• There's just an 18% chance stocks fall into bear market territory after the election, Goldman Sachs says.
  • The analysts say a healthy economic backdrop would help stocks digest higher bond yields.
  • Higher yields are a risk to stocks and are more likely if Trump wins the election, analysts say.

Investors may be nervous about election-related volatility, but the market is in good shape to avoid a steep drop into bear market territory after the vote, Goldman Sachs said.

The analysts said they see just an 18% chance that stocks fall more than 20%, which would signal the start of a bear market. They point to the continuation of a healthy economy that's helped push stocks higher this year.

"Despite recent weaker macro data (in part due to strikes and hurricanes last month), the friendly US macro backdrop should limit the risk of a bear market," the analysts said in a Monday note.

They said that even if bond yields rise considerably after the election, stocks should continue to do fine, though a more rapid increase in bond yields or real yields could pose a more outsize risk.

"Equities should be able to digest higher bond yields as long as they are driven by better growth. That said, rising bond yields might eventually become a speed limit for equities if real yields start to increase (vs. real GDP growth expectations) or if increases in bond yields are too rapid," the analysts said.

Analysts and economists think higher bond yields — which are a headwind for stocks — are likely if Trump wins. His proposals for sweeping tariffs and mass deportations would be inflationary and could make it harder for the Federal Reserve to continue easing monetary policy.

A Harris win with a split Congress, on the other hand, would likely result in lower bond yields, the analysts say.

The central bank delivered a jumbo rate cut in September, and is widely expected to cut by 25 basis points at the conclusion of its meeting on Thursday.

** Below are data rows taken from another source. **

MID1, HOXD3, DHX40, FUT8, LBP, MYLK3, ANXA7, LEPR, ACAT1, PCDHAC2, NOMO3, PTK6, COL3A1, RCN1, PTGES3, AKR1A1, PIGK, CAT, ARMC10, DRAP1, CHRM3, DUSP3, TSPAN3, RSPH10B, SPG7,
PFKFB1, TCEA1, SSRP1, KRT23, MYO5C, GABRP, SEC24D, RAB3GAP2, EGLN1, SIX5, INSR, FAM32A, QRFPR, ARHGEF17, LPCAT3, CUL5, PDPR, UROS, ITPKA, C1S, VASN, PSMA5, FLNA, H3C3, STIP1,
LSAMP, FOLR2, AKAP7, LGALSL, EBP, PRMT8, DNAJC19, CCDC12, XRCC5, DCTN1, PIGT, GNAI2, NFS1, NRP1, SVIL, PLAA, SLC35F6, CCZ1, APBA1, TLN1, SPTBN4, DNMT3A, PRR12, RTRAF, L1CAM,
PEX5, RARRES1, TUBA3E, AIF1, ZNF638, PPP2CA, FRMPD3, VPS26A, SRSF1, PPM1F, ZNF267, LIMCH1, PEX6, TONSL, MEPCE, ARHGEF18, ATP6V1H, CAP2, PLS1, MTMR3, SLC39A11, CRACD, RGS5, LDHA, RMND1,
DENR, PTGES, MPI, CIRSR, NUP35, SIRT3, ICAM1, CPNE6, ALLC, TAPBP, DOK3, SNTB2, GGT1, VPS36, NNMT, MRPS7, MOB2, GDI2, RAVER1, NDUFB7, RPS6, ENO3, CTSL, NOL10, KMT2A,
ZC2HC1A, ANXA6, SMYD4, SWAP70, HLA-DQA2, ABCB10, COL9A1, VPS41, ATP8B1, HRAS, CDKN1C, CCDC73, PFDN4, STRN, ZC3H18, SACM1L, HLA-DQA1, TUBB8, HNRNPH3, HRNR, FOXQ1, CLIC1, TBCA, SOWAHA, ITGB7,
CTTNBP2, TRIM2, ILKAP, LGALS1, GIGYF2, CHP1, NAP1L4, IQGAP1, CLPB, TOM1, EIF5B, PPCS, POLD3, RPL29, SIPA1L1, ANTXR2, KREMEN1, ZEB2, BCHE, CYBC1, MRPL44, ZPR1, TMEM205, CLDN4, RNF145,
HBD, MAN1A1, TRIP13, AFAP1L2, CDK20, ANGPTL2, SDF2L1, ARL11, LNPK, ADD3, SLC2A1, GTF3C5, ANP32E, RBM34, STEEP1, SLAIN1, WIPF2, SNRPC, ATP5F1E, MX2, FGF16, CHD2, JAM2, AGO4, EEF2K,
RAB21, KIAA1328, RENBP, PVR, TTC28, UBE2L3, HMOX2, NAGA, FAM114A1, ALG1, VPS53, NUTF2, COX7A2L, PSMA1, TMSB10, PYCR1, THADA, DDI2, ATP6V1E1, PLSCR1, PRKCQ, RB1CC1, PACSIN2, PDE4DIP, TRAFD1,
ZNF680, DDC, NUDC, IGFBP3, AHDC1, IQSEC2, TSC2, APOC1, LAGE3, ACACA, USP15, MCFD2, BPIFB3, OSBP, RAB12, UBTF, FAHD2A, ORC4, SNX33, INPPL1, RAP2B, CCDC180, MYH14, ZNF148, NUDT12,
DBNL, RAB10, ATP9A, TSPAN2, YTHDC1, FARP1, MERTK, CLGN, RAB11FIP1, CAMK2D, JAKMIP2, MEIG1, CLDN1, MBNL2, FLOT2, RASSF4, ITCH, KLK11, CDC23, H4C2, XAGE1B, MT-ND3, ZFP2, SULT1B1, PGM2,
PCDH8, SDC2, CWC22, WFS1, LLGL1, PHYH, FHL1, BKGD, SMARCAD1, WARS1, USP14, THOC2, CCDC22, H2AC7, F13B, HEPH, RANBP6, ZFC3H1, CDIPT, ATP6V1G1, ZNF22, EMC10, DSC3, HSD17B11, HEXIM1,
HAVCR2, XPNPEP3, ASMTL, GBP5, RAB6A, EEA1, BCAM, COL5A2, NUP93, TUBA1B, GNA11, THSD4, ARHGEF38, MRPS10, COMMD4, ACTN4, RAB3GAP1, KRT10, MNAT1, TBC1D10B, MIA3, MUC2, HADHA, TSLIG3B, STXBP2,
COX4I2, LANCL2, GMPR2, RAB4BP, OCLN, SPART, ACTG1, EIF5A2, DKK3, NECAP1, HOGA1, RTF1, CGB7, VIM, SYNGR2, HSPA1A, SH2D4A, DCK, TMBIM1, TPI1, ZNF557, PGK1, DEGS1, DVL3, SPPL2A,
MOB3A, TRIO, VAMP3, RPL31, GNAT2, MCEE, PUM2, C1orf50, FHOD1, ALDH3B2, EPS8, CBX3, HSP90B1, TUBGCP3, PPP1R12A, MSRB3, GET3, POLR2H, OTUB1, HSD17B4, GSKIP, FABP2, AP1M1, RETREG2, SDHA,
SELENOI, DYNLT3, MIPEP, ALOX15, XIRP2, HABP2, ARPP19, C8A, IPO7, EMC8, BRD2, VARS1, VEZF1, AEBP1, LANCL3, C6orf132, KBTBD11, FLT1, ERLIN2, SHFL, EEF1A2, SPTAN1, SYNCRIP, C19orf53, MXRA7,
EPHA2, MTCH1, SORT1, ZNF568, ZNF501, SAMM50, CPVL, HDDC2, MICOS13, SEH1L, SORD, LGALS3BP, SNRPF, PRDM1, PLCXD3, ECPAS, EIF4E2, G6PC3, ZHX3, INTS1, BMP2K, SESTD1, LYRM4, STAM, WDR6,
OTOF, CISD2, NUDCD2, MGST1, PPBP, CHCHD5, ARHGEF16, NPLOC4, CAPN2, PIPOX, MVP, TWSG1, SLC9A2, UROD, RGS4, POTEG, RPL19, EPS15L1, NOC3L, DNPH1, CCK, ASH1L, DBX1, RAB2B, PSMD5,
ALS2, ST6GAL1, HINT1, USP16, PPP4R3B, PSAP, PALD1, CHID1, FBN2, CIC, ACSS1, TBC1D31, SNX30, PIP5K1A, TCP10L3, PCYT1A, EIF2AK2, SH3GL2, PRR15, RBM7, AKR1C1, GSK3A, SQOR, PADI2, CFAP58,
AARS1, OSBPL8, NOVA1, SEMA6A, NDUFB9, PLS3, ERI3, HSPA5, PITRM1, CDKL3, FZD1, INTS9, RBPMS, RPLP1, RIPK1, IL4I1, SLC25A12, MTRF1L, DDX49, PHF5A, C1orf116, GFAP, PALM, VPS8, PTPN23,
MICAL3, ATP5MF, AP2A2, HMOX1, CPT1B, PSMC1, GC, APPL2, LSM12, MAP2, CERS6, SMDT1, DENND4C, SCAND3, AHSG, DEFA1, OPCML, ICMT, CWC27, ARMC1, GSTA3, KRT1, CYP2S1, CLMP, SPIN3,
MAOB, H2BC8, FCGBP, PTGFRN, TOR2A, TWF1, UBFD1, RPS4Y1, ENPP2, GNA14, RGPD5, DBI, JPT1, GIMAP8, SPACA9, ITGB5, SERF2, MCM9, MYO1B, COTL1, NTSR2, PNISR, NPC1, VTA1, HSDL1,
AKR1B1, NEBL, ABCC12, HSPA14, GPD1L, ALDH5A1, DDX42, RAP2A, JAG1, CSTF2, MTRES1, PGAM4, COMMD7, CTRB1, SNX18, ZNF589, KAT7, LAP3, SLC30A6, ANKLE2, DNAH10, HIBADH, MMAA, SDCBP, JAK2,
FANCI, TMED3, ABCC11, SERPINB1, SLC25A18, SREBF1, TTC9C, ABCA9, SDR16C5, RABL3, UTP11, TRIM58, LSM7, LGALS9, XIAP, CCN2, NAGLU, KCNV2, LIPA, SNAPC4, OTULIN, PPP2R5A, PNP, OBSCN, ST13,
UTP3, WAC, CD302, TLE2, ARL6IP4, SPATA20, FREM2, SLC39A7, PPP1R11, PPFIA1, ART4, DNAJB6, ABHD12, MATN2, TAB1, HMGN4, IRS2, WARS2, ZNF160, DCAF11, HAAO, GABARAP, H1-3, CLIC4, FUCA1,
PLD3, ERP29, IL23R, PAK1, GGH, IPO5, ERCC5, IQGAP3, DENND10, SEPTIN7, TMA16, PCM1, NAPA, RHOC, SLC25A5, ENOSF1, SKA3, MAPK4, NFKB1, PXK, EIF3B, UNC79, GALK1, H4C9, FTL,
GUSB, ARL8B, TCEAL3, SLC39A5, XPNPEP1, PIWIL3, BPIFA1, RAB8B, RPL37A, CEACAM1, UQCR10, GNPDA2, ANXA8L1, DCAF6, TAF6, PTPN6, GNG5B, CCNYL1, ACP2, SHROOM2, CTHRC1, KRT13, LZIC, RPS16, ESYT2,
NSD3, CDC37, DNASE1, DNAJC17, MRPL55, STIM1, PSMA2, MTMR2, C1orf35, SLC37A3, NR1I3, UGT2A1, MRPL49, MRPL58, RPL7L1, U2AF1, UBE2I, LMAN2, MOCS3, UQCC5, MPRIP, DPYSL5, TM4SF20, CAMSAP2, GOLGA8Q,
DHFR, KANK2, CBL, CCDC43, STK25, AIM2, ACOT11, TARDBP, SLC43A2, PRRC1, PLOD2, UBXN4, ALDH9A1, VIPAS39, MICAL2, ZNF189, MYL12B, ZNF197, ADH7, IST1, MRE11, ZNF611, ZNF554, DACH1, MAPRE1,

The path of the easing cycle after that is less certain, as some strategists have warned the Fed could hit pause on rate cuts in December or early next year. though some still see another jumbo rate cut in the cards as the economy slows and the labor market weakens.

The Goldman analysts said stocks have been able to digest rising bond yields so far. Their call for stocks to avoid a bear market comes as the S&P 500 has surged over 21% this year, with the bull rally turning two years old last month.

Vice President Kamala Harris and former President Donald Trump remain virtually tied in final polls. Investors are bracing for election-related market volatility if the result of the vote is unclear for several days.